Por MARÍA ELENA CANDIA - América Latina suspiró ayer con alivio. Finalmente, la Reserva Federal de Estados Unidos (Fed) mantendrá por ahora sin cambios su programa de estímulo monetario para impulsar el crecimiento de la economía. Las monedas de la región -muy castigadas en el último tiempo por la salida de capitales que propicia la expectativa de que esa inyección de dinero disminuya reflejaron rápidamente este vuelco del ánimo.
El real brasileño, que aún acumula un caída de 6% en el año, escaló casi 3% y terminó la jornada en 2,192 reales por unidad. Desde fines de agosto, cuando el país puso en marcha un plan para frenar la devaluación, el real ya logró repuntar más de 11%. El peso mexicano trepó ayer 1,86%, mientras que el sol peruano avanzó 0,65% y el peso colombiano cerró con un alza de 0,5%.

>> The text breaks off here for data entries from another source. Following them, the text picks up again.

A KEGG organism pathway
Organism: Carica papaya (papaya) (Eukaryotes > Plants > Eudicots > Papaya family)

Reaction sequence 1:
1) 5-Phospho-alpha-D-ribose 1-diphosphate <=> 1-(5-Phospho-D-ribosyl)-ATP. 1-(5-Phospho-D-ribosyl)-ATP + Diphosphate <=> ATP + 5-Phospho-alpha-D-ribose 1-diphosphate (R01071, EC 2.4.2.17). Catalysed by ATP phosphoribosyltransferase: 110817431.
2) 1-(5-Phospho-D-ribosyl)-ATP => Phosphoribosyl-AMP. 1-(5-Phospho-D-ribosyl)-ATP + H2O <=> Phosphoribosyl-AMP + Diphosphate (R04035, EC 3.6.1.31). Catalysed by phosphoribosyl-AMP cyclohydrolase / phosphoribosyl-ATP pyrophosphohydrolase: AT-IE (110808553).
3) Phosphoribosyl-AMP => 5-(5-Phospho-D-ribosylaminoformimino)-1-(5-phosphoribosyl)-imidazole-4-carboxamide. Phosphoribosyl-AMP + H2O <=> 5-(5-Phospho-D-ribosylaminoformimino)-1-(5-phosphoribosyl)-imidazole-4-carboxamide (R04037, EC 3.5.4.19). Catalysed by phosphoribosyl-AMP cyclohydrolase / phosphoribosyl-ATP pyrophosphohydrolase: AT-IE.
4) 5-(5-Phospho-D-ribosylaminoformimino)-1-(5-phosphoribosyl)-imidazole-4-carboxamide <=> N-(5'-Phospho-D-1'-ribulosylformimino)-5-amino-1-(5''-phospho-D-ribosyl)-4-imidazolecarboxamide (R04640, EC 5.3.1.16). Catalysed by phosphoribosylformimino-5-aminoimidazole carboxamide ribotide isomerase: APG10 (110814400).
5) N-(5'-Phospho-D-1'-ribulosylformimino)-5-amino-1-(5''-phospho-D-ribosyl)-4-imidazolecarboxamide => D-erythro-1-(Imidazol-4-yl)glycerol 3-phosphate. N-(5'-Phospho-D-1'-ribulosylformimino)-5-amino-1-(5''-phospho-D-ribosyl)-4-imidazolecarboxamide + L-Glutamine <=> D-erythro-1-(Imidazol-4-yl)glycerol 3-phosphate + 1-(5'-Phosphoribosyl)-5-amino-4-imidazolecarboxamide + L-Glutamate (R04558, EC 4.3.2.10). Catalysed by imidazole glycerol-phosphate synthase: AT-HF (110820754), 110825211.
6) D-erythro-1-(Imidazol-4-yl)glycerol 3-phosphate => 3-(Imidazol-4-yl)-2-oxopropyl phosphate. D-erythro-1-(Imidazol-4-yl)glycerol 3-phosphate <=> 3-(Imidazol-4-yl)-2-oxopropyl phosphate + H2O (R03457, EC 4.2.1.19). Catalysed by imidazoleglycerol-phosphate dehydratase: 110814069.
7) 3-(Imidazol-4-yl)-2-oxopropyl phosphate <=> L-Histidinol phosphate. L-Histidinol phosphate + 2-Oxoglutarate <=> 3-(Imidazol-4-yl)-2-oxopropyl phosphate + L-Glutamate (R03243, EC 2.6.1.9). Catalysed by histidinol-phosphate aminotransferase: 110816774.
8) L-Histidinol phosphate => L-Histidinol. L-Histidinol phosphate + H2O <=> L-Histidinol + Orthophosphate (R03013, EC 3.1.3.15). Catalysed by inositol-phosphate phosphatase / L-galactose 1-phosphate phosphatase / histidinol-phosphatase: IMPL2 (110810458).
9) L-Histidinol => L-Histidinal. L-Histidinol + NAD+ <=> L-Histidinal + NADH + H+ (R03012, EC 1.1.1.23). Catalysed by histidinol dehydrogenase: HDH (110808561).
10) L-Histidinal => L-Histidine. L-Histidinal + H2O + NAD+ <=> L-Histidine + NADH + H+ (R01163, EC 1.1.1.23). Catalysed by histidinol dehydrogenase: HDH.

Further reactions:
- L-Glutamate + L-Cysteine => gamma-L-Glutamyl-L-cysteine. ATP + L-Glutamate + L-Cysteine <=> ADP + Orthophosphate + gamma-L-Glutamyl-L-cysteine (R00894, EC 6.3.2.2). Catalysed by glutamate---cysteine ligase: GSH1 (110812757).
- Imidazole-4-acetaldehyde => Imidazole-4-acetate. Imidazole-4-acetaldehyde + NAD+ + H2O <=> Imidazole-4-acetate + NADH + H+ (R04065, EC 1.2.1.3). Catalysed by aldehyde dehydrogenase (NAD+): ALDH2B4 (110809363), 110811870, 110813141, ALDH3H1 (110813549), ALDH22A1 (110821535), ALDH3F1 (110822516), 110826078; aldehyde dehydrogenase family 7 member A1: ALDH7B4 (110818468).
- Carnosine => beta-Alanyl-N(pi)-methyl-L-histidine. S-Adenosyl-L-methionine + Carnosine <=> S-Adenosyl-L-homocysteine + beta-Alanyl-N(pi)-methyl-L-histidine (R02144, EC 2.1.1.22). Catalysed by carnosine N-methyltransferase: 110821767.

The pathway described above: Histidine metabolism - Carica papaya (papaya)
KEGG pathway cpap00340
Class: Metabolism > Amino acid metabolism

Modules complete in this genome:
- Histidine biosynthesis, PRPP => histidine (M00026)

Los anuncios de hoy demuestran que las preocupaciones acerca del estilo de la Fed de 1994 inspirado en un stop repentino es infundado. El proceso de reducción del estímulo monetario será gradual, particularmente bajo el mando de Janet Yellen, [la segunda de la Fed], explicó Kathryn Rootney Vera, analista de Bulltick Capital Markets, en declaraciones a El Cronista, para quien los mercados emergentes volverán a diferenciarse: Algunos son más fuertes que otros y aquellos que persiguen las reformas estructurales y políticas favorables al mercado, en última instancia, serán recompensados, agregó.
En lo que respecta a Brasil, Jankiel Santos, economista jefe del banco Espirito Santo, opinó: La postergación de los recortes monetarios traerá alguna tranquilidad para el tipo de cambio y mejorará marginalmente las perspectivas inflacionarias. Además, las proyecciones para la tasa también deberán señalar un ciclo de alzas más corto y menos agresivo.
Al igual que otros funcionarios de la región, Alexandre Tombini, presidente del Banco Central de Brasil, realizó ayer declaraciones celebrando la decisión de la Fed. En una audiencia ante el Congreso brasileño, Tombini también aclaró que el mercado hoy era demasiado pesimistas y dio como ejemplo el dato de crecimiento del segundo trimestre, que resulta en una tasa anualizada de más del 6%.
Sin embargo, diversos analistas recordaron que el programa de estímulo monetario finalizará pronto, por lo que los emergentes deberán estar preparados para una mayor volatilidad.
El anuncio en junio de que la Fed podía levantar el pie del acelerador cambió radicalmente el escenario para la región y comenzó a preocupar a los bancos centrales de países emergentes por la posibilidad de que los miles de millones de dólares que recibió la región salgan abruptamente de regreso hacia Estados Unidos. En el caso de Brasil, el más golpeado por el fenómeno, los números ya muestran un rojo en el flujo cambiario en lo que va del año. Con un saldo negativo de u$s 700 millones, desde enero hasta la primera semana de septiembre, ingresaron al país unos u$s 11.570 millones por la vía comercial pero se fugaron casi u$s 12.300 millones en la cuenta financiera.